+++ DATA IN THIS EXERCISE +++
Phanquinone (INN)
KEGG drug D07359

[Properties]
* Formula: C12H6N2O2
* Exact mass: 210.0429
* Mol weight: 210.1882

[Efficacy]
* Antiprotozoal

[Classification]
* Anatomical Therapeutic Chemical (ATC) classification > P ANTIPARASITIC PRODUCTS, INSECTICIDES AND REPELLENTS > P01 ANTIPROTOZOALS > P01A AGENTS AGAINST AMOEBIASIS AND OTHER PROTOZOAL DISEASES > P01AX Other agents against amoebiasis and other protozoal diseases > P01AX04 Phanquinone
* Antimicrobials > Antiparasitics > Agents against Amebiasis and other antiprotozoals > Others

[Comment]
* ATC code: P01AX04

[Cross-references]
* CAS: 84-12-8
* PubChem: 51091696
* LigandBox: D07359
* NIKKAJI: J4.892E
Predicted human protein complexes, hu.MAP 2.0, confidence level 5 of 5 (1 is the highest)

Complex 01153: METAP2, EIF2S2, CDC123, EIF2S3, PLIN5, PYM1
Complex 01154: UBE2E2, USP15
Complex 01157: C6orf226, IFNA10, IFNA16, PEX13, ACAA1, PHYH, PEX7
Complex 01160: NADSYN1, ANKRD49, FKBPL, LBHD1
Complex 01161: LRSAM1, LRRC46, PACS2, PLCD3, SIX4
Complex 01162: ZCCHC12, PNMA8A, PNMA1, MOAP1
Complex 01163: RTCB, GART, DDX1
Complex 01170: LAPTM4A, ACVR2B, CALCRL, RUSF1, DLK1, OSTC
Complex 01172: JARID2, AEBP2, PHF19, SUZ12, EZH1, EZH2, EPOP, MTF2, EED
Complex 01177: PRIM1, PRIM2, WDHD1, POLA1, POLA2, POLE
Complex 01180: RBP1, GAMT
Complex 01186: TMEM184B, ATXN1L, CLASRP, SNIP1, WSB2, REN
Complex 01193: SLAIN2, CFAP36, CKAP5, TACC2, ARL2
Complex 01201: TGFBR2, ACVR2A, ACVR2B, BMPR1A, LRP10, FMN2
Complex 01202: DNAH10, WFDC2, PDIA5, WDR81, WDR91
Complex 01205: UBE2G1, MTERF1, TP53I3, PPP5C, CBR3, PNPO, CBL
Complex 01211: CALB2, GRIA2, L1CAM, HPCA
Complex 01212: SLC25A31, ZNF684, ATP2A1, LRRCC1
Complex 01216: KDM2A, CGB2, CGB1, NXN
Complex 01218: BORCS7, BORCS5, TEX35
Complex 01223: ZCCHC9, ZBTB24, ZNF512, UTP18
Complex 01232: CARHSP1, MVB12B, FSCN1, CRIP2, CPOX, SPR, PKM
Complex 01235: CAMK1G, ZBTB44, CEP135, QRICH1, WRAP73, KLHL21
Complex 01237: P2RY12, TTC39A, GOLGA5, TTYH3
Complex 01239: PARD6G, RHOJ
Complex 01240: H3-3A;H3-3B, DUSP14, OSER1, LACC1, PKP3, SGO2, PLP2, H3-2
Complex 01243: FBXO44, SCAF4, SDAD1, CDK12, CDK13, CCNK
Complex 01249: C19orf47, POLDIP3, ZC3H11A, FYTTD1, DDX39B, ANXA11, CCDC9B, CAAP1, RBM33, NCBP3, THOC5, DNAI1, THOC7, CHTOP, SARNP, THOC6, THOC3, THOC2, THOC1
Complex 01252: ARHGAP5, SMURF2, SSMEM1, SMURF1, SMAD5, MARS2, SMAD1
Complex 01253: ZNF695, ZYG11A
Complex 01255: SUSD4, DHPS
Complex 01263: KIRREL2, ARL14EP, ATF7IP, SETDB1, MCUB, VHL, OXT, AVP
Complex 01264: MAP4K4, RAP2C, IPO9
Complex 01272: HNRNPH1, CIMIP4, EPS8L2, CPNE3, CARM1, CMC1
Complex 01274: CHMP2B, CHMP2A, CHID1
Complex 01281: EEF1AKMT1, KHDRBS3, EEF1A2, NXPH2
Complex 01282: PITHD1, CWC27, DR1, IK
Complex 01284: ZNF581, ZNF524, ADNP, VRK3, SP4
Complex 01287: ANKRD50, DCAF16, ZNF414, ANGEL1, NOP14, KDM4B, NOC4L, KDM4A
Complex 01289: DUSP19, ALAS1
# L-arginine:L-valine amidinotransferase
KEGG reaction R13429

## Equation
L-Arginine + L-Valine <=> N-Amidino-L-valine + L-Ornithine

## Compounds
L-Arginine (C00062, C6H14N4O2)
L-Ornithine (C00077, C5H12N2O2)
L-Valine (C00183, C5H11NO2)
N-Amidino-L-valine (C22989, C6H13N3O2)

## Enzymes
valine amidinotransferase (EC 2.1.4.4)
MNXR136836: 4-hydroxyphenyl-beta-hydroxypropionyl-coa lyase

Reaction: acetyl-CoA (MNXM1104266) + 4-hydroxybenzaldehyde (MNXM577) = 4-hydroxyphenyl-beta-hydroxypropionyl-coa (MNXM91997)
Not balanced or not checked.
Compounds:
- acetyl-CoA (MNXM1104266; chebi:57288), C23H34N7O17P3S, charge -4, SMILES CC(=O)SCCNC(=O)CCNC(=O)[C@H](O)C(C)(C)COP(=O)([O-])OP(=O)([O-])OC[C@H]1O[C@@H](N2C=NC3=C2N=CN=C3N)[C@H](O)[C@@H]1OP(=O)([O-])[O-]
- 4-hydroxybenzaldehyde (MNXM577; chebi:17597), C7H6O2, charge 0, SMILES O=CC1=CC=C(O)C=C1
- 4-hydroxyphenyl-beta-hydroxypropionyl-coa (MNXM91997; seedM:cpd16656)

The same reaction in each source database:
- ModelSEED rxn12248 (4-hydroxyphenyl-beta-hydroxypropionyl-coa lyase; RXNIM-6173): 4-hydroxyphenyl-beta-hydroxypropionyl-coa = Acetyl-CoA + H+ + p-Hydroxybenzaldehyde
+++
## WORK TO BE COMPLETED:
In the records above, locate the lines holding the word "SMILES". Copy each of them.

## OUTPUT:
- acetyl-CoA (MNXM1104266; chebi:57288), C23H34N7O17P3S, charge -4, SMILES CC(=O)SCCNC(=O)CCNC(=O)[C@H](O)C(C)(C)COP(=O)([O-])OP(=O)([O-])OC[C@H]1O[C@@H](N2C=NC3=C2N=CN=C3N)[C@H](O)[C@@H]1OP(=O)([O-])[O-]
- 4-hydroxybenzaldehyde (MNXM577; chebi:17597), C7H6O2, charge 0, SMILES O=CC1=CC=C(O)C=C1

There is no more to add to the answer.